One subsystem of Path2Models BMID000000141643, a genome-scale metabolic model of Mycobacterium bovis (strain BCG / Tokyo 172 / ATCC 35737 / TMC 1019): 29 reactions and 36 genes.
The model assigns no subsystems; reactions are grouped by the KEGG pathway of their KEGG reaction. Arrows are two-way because the pipeline did not curate directions.

reaction | equation | compartment | EC | gene rule | PMID
L-serine hydro-lyase [adding 1-C-(indol-3-yl)glycerol 3-phosphate; L-tryptophan and glyceraldehyde-3-phosphate-forming] | H2O + D-glyceraldehyde 3-phosphate + L-tryptophan zwitterion <=> L-serine + (1S,2R)-1-C-(indol-3-yl)glycerol 3-phosphate(2-) | intracellular | 4.2.1.20 | JTY_1625 or JTY_1626 or MetaCyc_GHDN_1646_MONOMER or MetaCyc_GHDN_1647_MONOMER | -
(1S,2R)-1-C-(indol-3-yl)glycerol 3-phosphate D-glyceraldehyde-3-phosphate-lyase | indole + D-glyceraldehyde 3-phosphate <=> (1S,2R)-1-C-(indol-3-yl)glycerol 3-phosphate(2-) | intracellular | 4.1.2.8, 4.2.1.20 | JTY_1626 or MetaCyc_GHDN_1646_MONOMER or MetaCyc_GHDN_1647_MONOMER | -
1-(2-Carboxyphenylamino)-1-deoxy-D-ribulose-5-phosphate carboxy-lyase(cyclizing) | H(+) + 1-(2-carboxylatophenylamino)-1-deoxy-D-ribulose 5-phosphate(3-) <=> CO(2) + H2O + (1S,2R)-1-C-(indol-3-yl)glycerol 3-phosphate(2-) | intracellular | 4.1.1.48 | JTY_1624 or MetaCyc_GHDN_1645_MONOMER | -
prephenate hydro-lyase (decarboxylating; phenylpyruvate-forming) | H(+) + prephenate <=> CO(2) + H2O + keto-phenylpyruvate | intracellular | 1.3.1.12, 4.2.1.51, 4.2.1.91 | JTY_3903 or MetaCyc_GHDN_3946_MONOMER | -
L-arogenate hydro-lyase (decarboxylating; L-phenylalanine-forming) | H(+) + L-arogenate(1-) <=> CO(2) + H2O + L-phenylalanine | intracellular | 4.2.1.51, 4.2.1.91 | JTY_3903 | -
Prephenate:NAD+ oxidoreductase(decarboxylating) | prephenate + NAD(+) <=> NADH(2-) + CO(2) + 3-(4-hydroxyphenyl)pyruvate | intracellular | 1.3.1.12, 1.3.1.43, 1.3.1.52 | JTY_3815 or MetaCyc_GHDN_3856_MONOMER | -
L-tyrosine:2-oxoglutarate aminotransferase | 2-oxoglutarate + L-tyrosine zwitterion <=> 3-(4-hydroxyphenyl)pyruvate + L-glutamate | intracellular | 2.6.1.1, 2.6.1.5, 2.6.1.57, 2.6.1.9 | JTY_1613 or JTY_2243 or JTY_3835 | -
Prephenate:NADP+ oxidoreductase(decarboxylating) | CO(2) + 3-(4-hydroxyphenyl)pyruvate + NADPH <=> NADP(+) + prephenate | intracellular | 1.3.1.13, 1.3.1.43 | JTY_3815 | -
Shikimate:NADP+ 3-oxidoreductase | H(+) + NADPH + 3-Dehydroshikimate <=> NADP(+) + shikimate | intracellular | 1.1.1.25, 1.1.1.282 | JTY_2569 or MetaCyc_GHDN_2601_MONOMER | -
ATP:shikimate 3-phosphotransferase | H(+) + 3-phosphoshikimate + ADP <=> ATP + shikimate | intracellular | 2.7.1.71 | JTY_2555 or MetaCyc_GHDN_2587_MONOMER | -
Shikimate:pyrroloquinoline-quinone 3-oxidoreductase | 3-Dehydroshikimate + pyrroloquinoline quinol(3-) <=> pyrroloquinoline quinone + shikimate | intracellular | 1.1.5.8, 1.1.99.25 | JTY_2569 | -
shikimate:NAD+ 3-oxidoreductase | H(+) + NADH(2-) + 3-Dehydroshikimate <=> shikimate + NAD(+) | intracellular | 1.1.1.-, 1.1.1.25, 1.1.1.282 | JTY_2569 | -
L-phenylalanine:NAD+ oxidoreductase (deaminating) | H2O + NAD(+) + L-phenylalanine <=> H(+) + NADH(2-) + NH4(+) + keto-phenylpyruvate | intracellular | 1.4.1.20, 1.4.1.9 | JTY_1613 or JTY_2243 or JTY_3835 | -
chorismate pyruvate-lyase (amino-accepting; anthranilate-forming) | H(+) + anthranilate + H2O + pyruvate <=> NH4(+) + chorismate(2-) | intracellular | 4.1.3.27 | JTY_1622 | -
5-O-(1-Carboxyvinyl)-3-phosphoshikimate phosphate-lyase (chorismate-forming) | chorismate(2-) + phosphate <=> 5-O-(1-carboxylatovinyl)-3-phosphonatoshikimate | intracellular | 4.2.3.5 | JTY_2556 or MetaCyc_GHDN_2588_MONOMER | -
Phosphoenolpyruvate:3-phosphoshikimate 5-O-(1-carboxyvinyl)-transferase | 3-phosphoshikimate + phosphoenolpyruvate <=> 5-O-(1-carboxylatovinyl)-3-phosphonatoshikimate + phosphate | intracellular | 2.5.1.19 | JTY_3252 or MetaCyc_GHDN_3289_MONOMER | -
Chorismate pyruvate-lyase (amino-accepting) | H(+) + anthranilate + pyruvate + L-glutamate <=> chorismate(2-) + L-glutamine zwitterion | intracellular | 4.1.3.27 | JTY_1622 or MetaCyc_GHDN_1643_MONOMER | -
Chorismate pyruvatemutase | chorismate(2-) <=> prephenate | intracellular | 5.4.99.5 | JTY_0972 or JTY_1906 or MetaCyc_GHDN_1928_MONOMER | -
L-Phenylalanine:oxygen oxidoreductase (deaminating) | H2O + dioxygen + L-phenylalanine <=> NH4(+) + keto-phenylpyruvate + hydrogen peroxide | intracellular | 1.4.3.2 | JTY_1613 or JTY_2243 or JTY_3835 | -
L-Tyrosine:oxygen oxidoreductase (deaminating) | H(+) + H2O + dioxygen + L-tyrosine zwitterion <=> H(+) + NH4(+) + 3-(4-hydroxyphenyl)pyruvate + hydrogen peroxide | intracellular | 1.4.3.2 | JTY_1613 or JTY_2243 or JTY_3835 | -
L-tyrosine:pyruvate aminotransferase | pyruvate + L-tyrosine zwitterion <=> 3-(4-hydroxyphenyl)pyruvate + L-alanine zwitterion | intracellular | 2.6.1.58 | JTY_1613 or JTY_2243 or JTY_3835 | -
L-phenylalanine:pyruvate aminotransferase | pyruvate + L-phenylalanine <=> keto-phenylpyruvate + L-alanine zwitterion | intracellular | 2.6.1.58 | JTY_1613 or JTY_2243 or JTY_3835 | -
L-Phenylalanine:2-oxoglutarate aminotransferase | 2-oxoglutarate + L-phenylalanine <=> keto-phenylpyruvate + L-glutamate | intracellular | 2.6.1.1, 2.6.1.24, 2.6.1.42, 2.6.1.5, 2.6.1.57, 2.6.1.58, 2.6.1.60, 2.6.1.7, 2.6.1.9 | JTY_1613 or JTY_2243 or JTY_3835 or MetaCyc_GHDN_3667_MONOMER | -
L-serine hydro-lyase (adding indole; L-tryptophan-forming) | H2O + L-tryptophan zwitterion <=> indole + L-serine | intracellular | 4.2.1.122, 4.2.1.20 | JTY_1625 or JTY_1626 or MetaCyc_GHDN_1646_MONOMER or MetaCyc_GHDN_1647_MONOMER | -
Phosphoenolpyruvate:D-erythrose-4-phosphate C-(1-carboxyvinyl)transferase (phosphate hydrolysing, 2-carboxy-2-oxoethyl-forming) | H2O + D-erythrose 4-phosphate(2-) + phosphoenolpyruvate <=> 7-phospho-2-dehydro-3-deoxy-D-arabino-heptonate + phosphate | intracellular | 2.5.1.54, 4.1.2.15 | JTY_2187 or MetaCyc_GHDN_2210_MONOMER | -
2-Dehydro-3-deoxy-D-arabino-heptonate 7-phosphate phosphate-lyase (cyclyzing) | (-)-3-dehydroquinate + phosphate <=> 7-phospho-2-dehydro-3-deoxy-D-arabino-heptonate | intracellular | 4.2.3.4, 4.6.1.3 | JTY_2554 or MetaCyc_GHDN_2586_MONOMER | -
N-(5-Phospho-D-ribosyl)anthranilate:pyrophosphate phosphoribosyl-transferase | anthranilate + 5-phosphoribosyl diphosphate <=> diphosphate(3-) + N-(5-phosphonato-beta-D-ribosyl)anthranilate | intracellular | 2.4.2.18 | JTY_2202 or MetaCyc_GHDN_2225_MONOMER | -
N-(5-Phospho-beta-D-ribosyl)anthranilate ketol-isomerase | N-(5-phosphonato-beta-D-ribosyl)anthranilate <=> 1-(2-carboxylatophenylamino)-1-deoxy-D-ribulose 5-phosphate(3-) | intracellular | 5.3.1.24 | JTY_1616 or MetaCyc_GHDN_1645_MONOMER | -
3-Dehydroquinate hydro-lyase | H2O + 3-Dehydroshikimate <=> (-)-3-dehydroquinate | intracellular | 4.2.1.10 | JTY_2553 or MetaCyc_GHDN_2585_MONOMER | -

Genes: JTY_1625, JTY_1626, MetaCyc_GHDN_1646_MONOMER, MetaCyc_GHDN_1647_MONOMER, JTY_1613, JTY_2243, JTY_3835, MetaCyc_GHDN_3667_MONOMER, JTY_2187, MetaCyc_GHDN_2210_MONOMER, JTY_2556, MetaCyc_GHDN_2588_MONOMER, JTY_1624, MetaCyc_GHDN_1645_MONOMER, JTY_1616, JTY_2202, MetaCyc_GHDN_2225_MONOMER, JTY_1622, MetaCyc_GHDN_1643_MONOMER, JTY_0972, JTY_1906, MetaCyc_GHDN_1928_MONOMER, JTY_3903, MetaCyc_GHDN_3946_MONOMER, JTY_3815, MetaCyc_GHDN_3856_MONOMER, JTY_3252, MetaCyc_GHDN_3289_MONOMER, JTY_2555, MetaCyc_GHDN_2587_MONOMER, JTY_2569, MetaCyc_GHDN_2601_MONOMER, JTY_2553, MetaCyc_GHDN_2585_MONOMER, JTY_2554, MetaCyc_GHDN_2586_MONOMER

Subsystem: Phenylalanine, tyrosine and tryptophan biosynthesis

EXERCISE REQUIREMENTS → Wherever a line holds the word "reactions", copy that line out of the entries above.

WRITTEN REPLY →
One subsystem of Path2Models BMID000000141643, a genome-scale metabolic model of Mycobacterium bovis (strain BCG / Tokyo 172 / ATCC 35737 / TMC 1019): 29 reactions and 36 genes.
The model assigns no subsystems; reactions are grouped by the KEGG pathway of their KEGG reaction. Arrows are two-way because the pipeline did not curate directions.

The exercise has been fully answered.